Inventory Base is warning that many organisations may be preparing for the wrong challenge. Compliance is still widely treated as a repairs issue, the company says, despite regulators increasingly viewing it as a question of risk management, evidence and accountability.

Government housing data reveals that while damp remains a significant problem, it is far from the most common serious hazard found in homes.

In 2024, an estimated 940,000 homes contained Category 1 fall hazards on stairs, compared with approximately 635,000 homes affected by excess cold and 155,000 homes with Category 1 damp hazards. According to Inventory Base, these figures show how the next phase of Awaab's Law will fundamentally change the way housing providers identify, assess and respond to risk across their portfolios.

The first phase of Awaab's Law established strict response times for social landlords:

  • Emergency hazards must be investigated within 24 hours
  • Significant damp and mould must be investigated within 14 days
  • Repairs must begin within seven days once a hazard has been confirmed

The next phase extends those principles to a far wider range of hazards, including excess cold and heat, fire and electrical risks, structural hazards, falls, hygiene issues and food safety concerns. Inventory Base believes this represents a significant shift away from reactive, complaint-led housing management towards continuous risk monitoring and evidence-based compliance.

The warning also comes as the sector faces imminent changes to the Housing Health and Safety Rating System. The HHSRS (England) (Amendment) Regulations 2026 come into force on 23 June, simplifying hazard descriptions from 29 to 21 categories, replacing the existing A-J banding with three bands of high, medium and low, and renaming classes of harm to make them easier to explain to landlords and tenants.

Recent housing data underlines the continuing scale of housing quality challenges across England.
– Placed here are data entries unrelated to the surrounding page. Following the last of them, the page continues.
KLMA 50020 M9 cycle accumulation sec acc kar2p complex | 160 H2O[endoplasmic reticulum] + 160 ATP [endoplasmic reticulum] + KLMA_50020_M9_misf2 [endoplasmic reticulum] → 160 H+[endoplasmic reticulum] + 160 phosphate [endoplasmic reticulum] + 160 ADP [endoplasmic reticulum] + KLMA_50020_M9_misfolding_acc [endoplasmic reticulum] | several | - | - | -
KLMA_50032_OG_M1_ERNG_FLI_NG_Cwh41p_complex ER Glycan trimming I | 2 H2O[endoplasmic reticulum] + KLMA_50032_OG_M1_G3M9 [endoplasmic reticulum] → 2 D-glucose[endoplasmic reticulum] + KLMA_50032_OG_M1_G2M9 [endoplasmic reticulum] | several | - | - | -
KLMA_50032_OG_M1_ERNG_FLII_NG_Rot2p_complex ER Glycan trimming II | 2 H2O[endoplasmic reticulum] + KLMA_50032_OG_M1_G2M9 [endoplasmic reticulum] → 2 D-glucose[endoplasmic reticulum] + KLMA_50032_OG_M1_G1M9 [endoplasmic reticulum] | several | - | - | -
KLMA_50032_OG_M1_ERNG_FLIII_NG_Rot2p_complex ER Glycan trimming III | 2 H2O[endoplasmic reticulum] + KLMA_50032_OG_M1_G1M9 [endoplasmic reticulum] → 2 D-glucose[endoplasmic reticulum] + KLMA_50032_OG_M1_M9 [endoplasmic reticulum] | several | - | - | -
KLMA_50032_OG_M1_ERNG_FLIV_NG_Mns1p_complex ER demanosylation I | 2 H2O[endoplasmic reticulum] + KLMA_50032_OG_M1_M9 [endoplasmic reticulum] → 2 D-mannose [endoplasmic reticulum] + KLMA_50032_OG_M1_M8 [endoplasmic reticulum] | several | - | - | -
KLMA_50032_OG_M1_M8_COPII_TransM_ERGL1B_sec_Sec12p_Sar1p_Sec23p_Sec24p_Bet1p_Bos1p_complex Pre budding complex forming for soluble proteins | H2O[endoplasmic reticulum] + GTP [endoplasmic reticulum] + KLMA_50032_OG_M1_M8 [endoplasmic reticulum] → H+[endoplasmic reticulum] + GDP [endoplasmic reticulum] + phosphate [endoplasmic reticulum] + KLMA_50032_OG_M1_M8_COP_coated [endoplasmic reticulum] | several | - | - | -
KLMA_50032_OG_M1_M8_COPII_common_ERGLA_Sec12p_Sar1p_Sec23p_Sec24p_Erv29p COPII formation | KLMA_50032_OG_M1_M8_COP_coated [endoplasmic reticulum] → KLMA 50032 OG M1 M8 COP coated [cytoplasm] | several | - | - | -
KLMA_50032_OG_M1_M8_COPII_common_ERGLA_Ypt1p_Uso1p_bug1p_Bet3p_Bet5p_Trs20p_Trs23p_Trs31p_Trs33p COPII fusion | H2O [cytoplasm] + GTP [cytoplasm] + KLMA 50032 OG M1 M8 COP coated [cytoplasm] → H+ [cytoplasm] + phosphate [cytoplasm] + GDP [cytoplasm] + KLMA 50032 OG M1 M8[Golgi] [Golgi] | several | - | - | -
KLMA 50032 OG M1 M9 ERAD misfold sec Kar2p complex | 14 H2O[endoplasmic reticulum] + 14 ATP [endoplasmic reticulum] + KLMA_50032_OG_M1_M9 [endoplasmic reticulum] → 14 H+[endoplasmic reticulum] + 14 phosphate [endoplasmic reticulum] + 14 ADP [endoplasmic reticulum] + KLMA_50032_OG_M1_M9_misf [endoplasmic reticulum] | several | - | - | -
KLMA_50032_OG_M1_M9_ER demanosylation_s_ERAD3A_sec_Mns1p_complex | 2 H2O[endoplasmic reticulum] + KLMA_50032_OG_M1_M9_misf_G1 [endoplasmic reticulum] → 2 D-mannose [endoplasmic reticulum] + KLMA_50032_OG_M1_M9_misf_G2 [endoplasmic reticulum] | several | - | - | -
KLMA_50032_OG_M1_M9_ERNG_FL_NG_Htm1p_Pdi1P complex ER demanosylation | 2 H2O[endoplasmic reticulum] + KLMA_50032_OG_M1_M9_misf_G2 [endoplasmic reticulum] → 2 D-mannose [endoplasmic reticulum] + KLMA_50032_OG_M1_M9_misf_G3 [endoplasmic reticulum] | several | - | - | -
KLMA 50032 OG M1 M9 cycle accumulation sec acc kar2p complex | 140 H2O[endoplasmic reticulum] + 140 ATP [endoplasmic reticulum] + KLMA_50032_OG_M1_M9_misf2 [endoplasmic reticulum] → 140 H+[endoplasmic reticulum] + 140 phosphate [endoplasmic reticulum] + 140 ADP [endoplasmic reticulum] + KLMA_50032_OG_M1_M9_misfolding_acc [endoplasmic reticulum] | several | - | - | -
KLMA 50040 ERAD misfold sec Kar2p complex | 15 H2O[endoplasmic reticulum] + 15 ATP [endoplasmic reticulum] + KLMA_50040 [endoplasmic reticulum] → 15 H+[endoplasmic reticulum] + 15 phosphate [endoplasmic reticulum] + 15 ADP [endoplasmic reticulum] + KLMA_50040_misf [endoplasmic reticulum] | several | - | - | -
KLMA 50040 cycle accumulation sec acc kar2p complex | 150 H2O[endoplasmic reticulum] + 150 ATP [endoplasmic reticulum] + KLMA_50040_misf2 [endoplasmic reticulum] → 150 H+[endoplasmic reticulum] + 150 phosphate [endoplasmic reticulum] + 150 ADP [endoplasmic reticulum] + KLMA_50040_misfolding_acc [endoplasmic reticulum] | several | - | - | -
# alpha-Linolenic acid metabolism - Klebsiella ornithinolytica B6
KEGG pathway ror00592
Organism: Klebsiella ornithinolytica B6 (Prokaryotes > Bacteria > Enterobacteria > Klebsiella)
Class: Metabolism > Lipid metabolism

## Reactions
  3-Oxo-OPC8-CoA => OPC6-CoA. OPC6-CoA + Acetyl-CoA <=> CoA + 3-Oxo-OPC8-CoA (R07891, EC 2.3.1.16). Catalysed by acetyl-CoA acyltransferase: fadI (RORB6_00860), fadA (RORB6_17685).
  3-Oxo-OPC6-CoA => OPC4-CoA. OPC4-CoA + Acetyl-CoA <=> CoA + 3-Oxo-OPC6-CoA (R07895, EC 2.3.1.16). Catalysed by acetyl-CoA acyltransferase: fadI, fadA.
  3-Oxo-OPC4-CoA => (+)-7-Isojasmonic acid CoA. (+)-7-Isojasmonic acid CoA + Acetyl-CoA <=> CoA + 3-Oxo-OPC4-CoA (R07899, EC 2.3.1.16). Catalysed by acetyl-CoA acyltransferase: fadI, fadA.
  Phosphatidylcholine => (9Z,12Z,15Z)-Octadecatrienoic acid. Phosphatidylcholine + H2O <=> 1-Acyl-sn-glycero-3-phosphocholine + (9Z,12Z,15Z)-Octadecatrienoic acid (R07859, EC 3.1.1.4). Catalysed by phospholipase A1/A2: RORB6_17800.
  Phosphatidylcholine => (9Z,12Z,15Z)-Octadecatrienoic acid. Phosphatidylcholine + H2O <=> 2-Acyl-sn-glycero-3-phosphocholine + (9Z,12Z,15Z)-Octadecatrienoic acid (R07860, EC 3.1.1.32). Catalysed by phospholipase A1/A2: RORB6_17800.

Around 2.27 million homes failed the minimum Housing Health and Safety Rating System standard in 2024, while nearly four million homes failed the Decent Homes Standard overall. Damp problems affected an estimated 1.4 million homes, the highest level recorded in recent years.

Inventory Base expects three major shifts to emerge over the coming years. Property inspections will become increasingly digital and evidence-driven, risk assessments will evolve from periodic checks into continuous monitoring of property condition, and compliance reporting will become more closely tied to auditable operational data rather than narrative assurance.

Organisations that invest now in stronger inspection processes, property intelligence and compliance reporting will be better placed to meet future regulatory expectations, the company says.

"Damp and mould have been the catalyst for change, but Awaab's Law is rapidly becoming something much bigger," said Sián Hemming-Metcalfe, operations director at Inventory Base. 

"There's still a perception in some parts of the sector that this is primarily a damp and mould regulation, but that's a dangerous misunderstanding. The direction of travel is clear: housing providers will increasingly be expected to prove they identified risks, assessed them correctly and acted within a defensible timeframe.

"The real challenge isn't repairs, it's visibility. You can't respond to a hazard within regulatory timeframes if you don't have accurate information about the condition of a property, the risks present and a clear record of when those risks were identified.

"As regulators, residents and legal teams place greater emphasis on evidence, organisations need to be able to demonstrate what they knew, when they knew it and what action they took.

"Those that adapt early won't just reduce compliance risk. They'll gain something far more valuable: visibility across their portfolios. In an environment increasingly shaped by regulation, resident scrutiny and legal accountability, that visibility will be the difference between proactive management and permanent firefighting."